== What the task requires ==
Give the lines below again exactly, starting with the line that holds "Genes: M11_S154_k141_135_5 or" and going on through the line that holds "Branching glycogen ->".

Items from a data source:
*-*-*

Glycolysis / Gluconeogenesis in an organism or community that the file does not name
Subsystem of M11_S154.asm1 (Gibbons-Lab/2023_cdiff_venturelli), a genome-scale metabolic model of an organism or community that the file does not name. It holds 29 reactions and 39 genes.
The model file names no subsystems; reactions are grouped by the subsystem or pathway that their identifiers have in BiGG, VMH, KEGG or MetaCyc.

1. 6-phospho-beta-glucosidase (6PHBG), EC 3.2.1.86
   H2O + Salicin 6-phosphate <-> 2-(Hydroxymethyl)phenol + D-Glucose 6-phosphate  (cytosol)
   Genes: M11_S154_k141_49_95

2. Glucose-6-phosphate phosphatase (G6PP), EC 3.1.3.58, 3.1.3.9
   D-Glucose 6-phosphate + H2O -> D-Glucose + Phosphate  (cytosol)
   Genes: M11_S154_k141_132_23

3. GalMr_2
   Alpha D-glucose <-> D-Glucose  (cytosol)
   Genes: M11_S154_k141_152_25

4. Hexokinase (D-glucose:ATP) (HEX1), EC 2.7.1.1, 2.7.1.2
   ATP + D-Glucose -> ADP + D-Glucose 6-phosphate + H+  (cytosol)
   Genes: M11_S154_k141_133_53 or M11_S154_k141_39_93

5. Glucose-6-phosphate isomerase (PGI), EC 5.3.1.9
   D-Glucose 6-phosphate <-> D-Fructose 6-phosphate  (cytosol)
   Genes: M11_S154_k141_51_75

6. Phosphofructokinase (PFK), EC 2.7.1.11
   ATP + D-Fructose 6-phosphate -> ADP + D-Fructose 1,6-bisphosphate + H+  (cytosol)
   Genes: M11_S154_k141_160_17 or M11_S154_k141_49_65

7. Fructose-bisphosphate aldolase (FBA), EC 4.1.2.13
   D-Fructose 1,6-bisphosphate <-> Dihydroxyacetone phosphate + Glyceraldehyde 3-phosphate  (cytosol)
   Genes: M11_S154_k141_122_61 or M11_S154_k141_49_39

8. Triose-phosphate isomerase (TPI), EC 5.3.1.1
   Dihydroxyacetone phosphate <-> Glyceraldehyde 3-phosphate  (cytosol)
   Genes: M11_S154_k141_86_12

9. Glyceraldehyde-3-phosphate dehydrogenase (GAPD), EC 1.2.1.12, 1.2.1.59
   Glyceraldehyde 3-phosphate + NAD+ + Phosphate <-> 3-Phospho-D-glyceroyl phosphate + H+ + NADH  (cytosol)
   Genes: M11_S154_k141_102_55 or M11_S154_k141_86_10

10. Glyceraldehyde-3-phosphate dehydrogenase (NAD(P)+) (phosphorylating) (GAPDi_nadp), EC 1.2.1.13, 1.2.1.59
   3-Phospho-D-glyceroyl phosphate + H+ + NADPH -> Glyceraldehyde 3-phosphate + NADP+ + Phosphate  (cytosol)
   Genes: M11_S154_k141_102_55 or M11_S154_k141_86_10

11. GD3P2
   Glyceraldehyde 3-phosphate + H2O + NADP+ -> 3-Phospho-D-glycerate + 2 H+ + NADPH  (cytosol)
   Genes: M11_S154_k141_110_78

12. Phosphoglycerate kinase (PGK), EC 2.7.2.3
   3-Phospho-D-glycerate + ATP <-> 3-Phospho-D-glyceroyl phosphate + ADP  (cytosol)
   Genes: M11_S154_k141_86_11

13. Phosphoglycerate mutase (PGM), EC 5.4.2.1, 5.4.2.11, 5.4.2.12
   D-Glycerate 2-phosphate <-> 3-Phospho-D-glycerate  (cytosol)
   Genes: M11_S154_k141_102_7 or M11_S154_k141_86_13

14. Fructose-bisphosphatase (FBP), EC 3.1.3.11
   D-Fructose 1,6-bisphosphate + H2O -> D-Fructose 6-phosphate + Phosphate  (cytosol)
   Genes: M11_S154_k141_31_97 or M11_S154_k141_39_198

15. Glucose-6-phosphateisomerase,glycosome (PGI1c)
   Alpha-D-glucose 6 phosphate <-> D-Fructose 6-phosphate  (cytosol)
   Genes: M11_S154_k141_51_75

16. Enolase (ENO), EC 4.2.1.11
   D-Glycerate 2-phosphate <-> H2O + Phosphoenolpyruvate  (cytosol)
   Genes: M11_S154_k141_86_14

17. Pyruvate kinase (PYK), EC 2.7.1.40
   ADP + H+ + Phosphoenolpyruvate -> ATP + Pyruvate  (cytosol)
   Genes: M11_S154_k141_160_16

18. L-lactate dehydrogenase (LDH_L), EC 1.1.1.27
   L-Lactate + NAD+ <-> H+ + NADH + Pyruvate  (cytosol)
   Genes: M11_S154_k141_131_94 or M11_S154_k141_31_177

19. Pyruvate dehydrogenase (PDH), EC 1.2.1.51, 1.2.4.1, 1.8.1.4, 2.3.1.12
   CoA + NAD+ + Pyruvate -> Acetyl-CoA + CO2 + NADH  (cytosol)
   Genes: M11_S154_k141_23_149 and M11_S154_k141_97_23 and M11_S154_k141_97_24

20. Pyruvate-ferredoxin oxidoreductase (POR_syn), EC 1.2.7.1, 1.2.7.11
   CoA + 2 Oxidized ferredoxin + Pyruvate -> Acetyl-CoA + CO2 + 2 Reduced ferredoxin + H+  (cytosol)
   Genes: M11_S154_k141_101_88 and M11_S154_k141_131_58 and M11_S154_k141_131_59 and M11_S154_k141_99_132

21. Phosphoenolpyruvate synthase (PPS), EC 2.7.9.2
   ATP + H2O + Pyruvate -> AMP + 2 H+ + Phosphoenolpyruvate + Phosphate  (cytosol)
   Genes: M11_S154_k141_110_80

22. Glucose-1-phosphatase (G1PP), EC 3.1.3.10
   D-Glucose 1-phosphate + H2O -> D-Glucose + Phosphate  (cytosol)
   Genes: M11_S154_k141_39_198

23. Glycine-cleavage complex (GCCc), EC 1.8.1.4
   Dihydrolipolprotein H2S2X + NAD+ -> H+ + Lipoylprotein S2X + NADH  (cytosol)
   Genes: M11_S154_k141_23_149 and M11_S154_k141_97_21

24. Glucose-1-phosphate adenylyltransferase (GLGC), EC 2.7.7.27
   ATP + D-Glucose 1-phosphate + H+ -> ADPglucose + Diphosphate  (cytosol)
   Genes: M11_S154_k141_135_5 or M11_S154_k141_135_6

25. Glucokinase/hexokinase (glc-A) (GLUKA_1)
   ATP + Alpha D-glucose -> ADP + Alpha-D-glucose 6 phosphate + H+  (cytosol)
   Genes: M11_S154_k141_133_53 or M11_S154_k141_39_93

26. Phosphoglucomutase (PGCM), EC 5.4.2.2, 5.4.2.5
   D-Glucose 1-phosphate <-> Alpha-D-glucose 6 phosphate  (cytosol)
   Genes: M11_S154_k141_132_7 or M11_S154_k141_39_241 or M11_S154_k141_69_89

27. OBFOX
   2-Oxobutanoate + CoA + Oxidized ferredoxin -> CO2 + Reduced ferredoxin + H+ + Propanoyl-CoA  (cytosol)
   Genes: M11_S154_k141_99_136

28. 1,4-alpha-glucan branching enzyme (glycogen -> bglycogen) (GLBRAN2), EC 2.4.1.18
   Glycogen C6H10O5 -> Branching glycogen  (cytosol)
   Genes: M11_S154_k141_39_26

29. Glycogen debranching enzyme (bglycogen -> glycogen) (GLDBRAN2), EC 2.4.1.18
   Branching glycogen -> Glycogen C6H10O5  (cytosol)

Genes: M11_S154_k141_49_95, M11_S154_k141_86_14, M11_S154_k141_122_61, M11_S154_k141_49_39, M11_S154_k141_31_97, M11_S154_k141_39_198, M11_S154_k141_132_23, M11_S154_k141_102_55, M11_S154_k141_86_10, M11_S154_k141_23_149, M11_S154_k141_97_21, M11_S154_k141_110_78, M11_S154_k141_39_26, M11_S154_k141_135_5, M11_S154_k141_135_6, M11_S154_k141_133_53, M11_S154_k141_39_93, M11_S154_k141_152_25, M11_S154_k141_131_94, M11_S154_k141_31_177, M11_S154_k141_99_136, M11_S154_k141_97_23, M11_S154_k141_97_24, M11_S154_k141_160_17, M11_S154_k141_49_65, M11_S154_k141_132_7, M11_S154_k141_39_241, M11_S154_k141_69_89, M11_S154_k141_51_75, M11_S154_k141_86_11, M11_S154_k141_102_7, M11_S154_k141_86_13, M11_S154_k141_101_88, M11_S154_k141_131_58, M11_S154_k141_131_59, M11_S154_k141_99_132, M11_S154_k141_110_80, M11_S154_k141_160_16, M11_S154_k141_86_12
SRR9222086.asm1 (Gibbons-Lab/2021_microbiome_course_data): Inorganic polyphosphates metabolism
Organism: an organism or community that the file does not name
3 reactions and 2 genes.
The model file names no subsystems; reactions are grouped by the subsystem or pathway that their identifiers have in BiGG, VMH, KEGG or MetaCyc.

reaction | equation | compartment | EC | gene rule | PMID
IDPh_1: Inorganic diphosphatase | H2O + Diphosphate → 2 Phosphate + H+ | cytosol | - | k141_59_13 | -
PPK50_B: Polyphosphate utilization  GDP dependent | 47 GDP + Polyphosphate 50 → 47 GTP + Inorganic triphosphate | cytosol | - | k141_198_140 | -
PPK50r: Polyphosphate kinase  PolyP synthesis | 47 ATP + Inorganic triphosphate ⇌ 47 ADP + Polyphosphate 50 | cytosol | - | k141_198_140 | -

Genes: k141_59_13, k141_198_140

*-*-*

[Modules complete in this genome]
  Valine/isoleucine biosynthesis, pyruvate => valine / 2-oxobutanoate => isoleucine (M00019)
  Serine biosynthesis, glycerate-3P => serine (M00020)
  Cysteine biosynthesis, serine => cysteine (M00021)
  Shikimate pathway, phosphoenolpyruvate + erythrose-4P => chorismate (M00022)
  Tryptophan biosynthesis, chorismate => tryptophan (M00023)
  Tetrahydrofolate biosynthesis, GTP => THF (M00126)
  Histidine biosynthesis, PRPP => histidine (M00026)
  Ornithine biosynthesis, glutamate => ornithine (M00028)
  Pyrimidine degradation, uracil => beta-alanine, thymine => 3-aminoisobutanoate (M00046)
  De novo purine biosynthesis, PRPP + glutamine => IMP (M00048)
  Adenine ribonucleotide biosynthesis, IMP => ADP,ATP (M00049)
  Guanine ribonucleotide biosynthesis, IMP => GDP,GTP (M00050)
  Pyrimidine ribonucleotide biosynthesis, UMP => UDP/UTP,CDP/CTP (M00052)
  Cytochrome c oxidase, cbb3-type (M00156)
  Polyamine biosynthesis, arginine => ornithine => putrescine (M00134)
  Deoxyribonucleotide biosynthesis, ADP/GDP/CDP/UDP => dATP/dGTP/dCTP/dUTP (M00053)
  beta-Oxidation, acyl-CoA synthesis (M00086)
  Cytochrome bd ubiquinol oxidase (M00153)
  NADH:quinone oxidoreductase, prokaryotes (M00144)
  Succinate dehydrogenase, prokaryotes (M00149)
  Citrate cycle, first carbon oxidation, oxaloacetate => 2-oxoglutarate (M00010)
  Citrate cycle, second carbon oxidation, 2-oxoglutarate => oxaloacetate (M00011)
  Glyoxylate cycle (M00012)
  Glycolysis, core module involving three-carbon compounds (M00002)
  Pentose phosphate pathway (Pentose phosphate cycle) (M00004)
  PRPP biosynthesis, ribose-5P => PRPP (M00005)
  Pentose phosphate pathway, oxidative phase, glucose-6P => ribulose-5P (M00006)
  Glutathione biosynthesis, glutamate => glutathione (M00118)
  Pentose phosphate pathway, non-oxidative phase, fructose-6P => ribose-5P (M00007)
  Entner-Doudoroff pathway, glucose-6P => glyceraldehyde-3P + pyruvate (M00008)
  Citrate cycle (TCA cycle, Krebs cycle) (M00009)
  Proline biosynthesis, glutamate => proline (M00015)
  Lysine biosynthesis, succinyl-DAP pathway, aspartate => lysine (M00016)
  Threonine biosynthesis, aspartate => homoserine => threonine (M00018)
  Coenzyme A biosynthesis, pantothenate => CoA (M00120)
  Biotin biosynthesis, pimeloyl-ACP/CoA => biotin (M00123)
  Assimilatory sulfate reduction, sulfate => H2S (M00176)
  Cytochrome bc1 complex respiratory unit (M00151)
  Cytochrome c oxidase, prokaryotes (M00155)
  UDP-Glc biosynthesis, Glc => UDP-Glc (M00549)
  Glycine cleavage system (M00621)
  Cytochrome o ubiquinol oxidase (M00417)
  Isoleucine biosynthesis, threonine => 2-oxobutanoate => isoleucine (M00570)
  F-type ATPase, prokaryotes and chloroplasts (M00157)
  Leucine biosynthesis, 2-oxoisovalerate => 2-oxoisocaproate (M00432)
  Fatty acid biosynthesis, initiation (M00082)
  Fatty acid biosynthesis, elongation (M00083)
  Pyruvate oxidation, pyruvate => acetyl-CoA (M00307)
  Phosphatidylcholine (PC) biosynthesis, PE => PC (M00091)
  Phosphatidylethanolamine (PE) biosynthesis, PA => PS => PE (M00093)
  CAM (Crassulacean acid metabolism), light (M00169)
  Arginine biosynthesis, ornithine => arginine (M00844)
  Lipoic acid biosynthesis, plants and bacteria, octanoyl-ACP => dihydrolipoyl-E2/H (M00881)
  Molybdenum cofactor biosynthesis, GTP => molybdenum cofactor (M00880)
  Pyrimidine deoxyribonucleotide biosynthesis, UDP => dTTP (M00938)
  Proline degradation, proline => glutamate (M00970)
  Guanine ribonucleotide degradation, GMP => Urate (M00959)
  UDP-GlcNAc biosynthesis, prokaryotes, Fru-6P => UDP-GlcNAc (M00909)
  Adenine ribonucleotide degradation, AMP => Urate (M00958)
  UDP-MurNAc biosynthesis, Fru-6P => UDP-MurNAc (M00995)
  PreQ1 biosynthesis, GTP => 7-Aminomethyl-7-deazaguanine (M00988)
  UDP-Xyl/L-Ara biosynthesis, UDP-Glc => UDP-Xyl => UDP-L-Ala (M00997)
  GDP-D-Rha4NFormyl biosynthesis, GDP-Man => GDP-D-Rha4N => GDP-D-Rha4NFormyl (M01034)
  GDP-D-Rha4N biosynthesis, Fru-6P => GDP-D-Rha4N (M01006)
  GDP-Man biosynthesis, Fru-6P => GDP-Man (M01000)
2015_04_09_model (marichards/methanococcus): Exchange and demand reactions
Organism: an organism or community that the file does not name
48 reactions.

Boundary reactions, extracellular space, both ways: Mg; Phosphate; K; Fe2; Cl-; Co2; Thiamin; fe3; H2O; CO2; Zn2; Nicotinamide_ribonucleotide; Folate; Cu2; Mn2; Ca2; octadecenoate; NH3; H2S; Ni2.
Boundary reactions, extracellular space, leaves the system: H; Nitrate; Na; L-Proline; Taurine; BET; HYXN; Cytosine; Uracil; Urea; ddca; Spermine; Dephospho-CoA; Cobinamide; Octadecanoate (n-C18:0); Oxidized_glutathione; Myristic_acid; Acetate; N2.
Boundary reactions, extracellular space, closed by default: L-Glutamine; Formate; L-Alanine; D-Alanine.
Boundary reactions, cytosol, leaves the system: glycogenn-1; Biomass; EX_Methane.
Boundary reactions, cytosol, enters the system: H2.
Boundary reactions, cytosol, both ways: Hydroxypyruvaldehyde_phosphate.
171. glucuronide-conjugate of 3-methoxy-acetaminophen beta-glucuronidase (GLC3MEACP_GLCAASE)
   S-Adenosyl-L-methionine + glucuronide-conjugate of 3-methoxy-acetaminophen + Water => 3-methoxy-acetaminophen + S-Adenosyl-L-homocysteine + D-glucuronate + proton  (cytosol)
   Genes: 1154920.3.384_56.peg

*-*-*

== Task result ==
   Genes: M11_S154_k141_135_5 or M11_S154_k141_135_6

25. Glucokinase/hexokinase (glc-A) (GLUKA_1)
   ATP + Alpha D-glucose -> ADP + Alpha-D-glucose 6 phosphate + H+  (cytosol)
   Genes: M11_S154_k141_133_53 or M11_S154_k141_39_93

26. Phosphoglucomutase (PGCM), EC 5.4.2.2, 5.4.2.5
   D-Glucose 1-phosphate <-> Alpha-D-glucose 6 phosphate  (cytosol)
   Genes: M11_S154_k141_132_7 or M11_S154_k141_39_241 or M11_S154_k141_69_89

27. OBFOX
   2-Oxobutanoate + CoA + Oxidized ferredoxin -> CO2 + Reduced ferredoxin + H+ + Propanoyl-CoA  (cytosol)
   Genes: M11_S154_k141_99_136

28. 1,4-alpha-glucan branching enzyme (glycogen -> bglycogen) (GLBRAN2), EC 2.4.1.18
   Glycogen C6H10O5 -> Branching glycogen  (cytosol)
   Genes: M11_S154_k141_39_26

29. Glycogen debranching enzyme (bglycogen -> glycogen) (GLDBRAN2), EC 2.4.1.18
   Branching glycogen -> Glycogen C6H10O5  (cytosol)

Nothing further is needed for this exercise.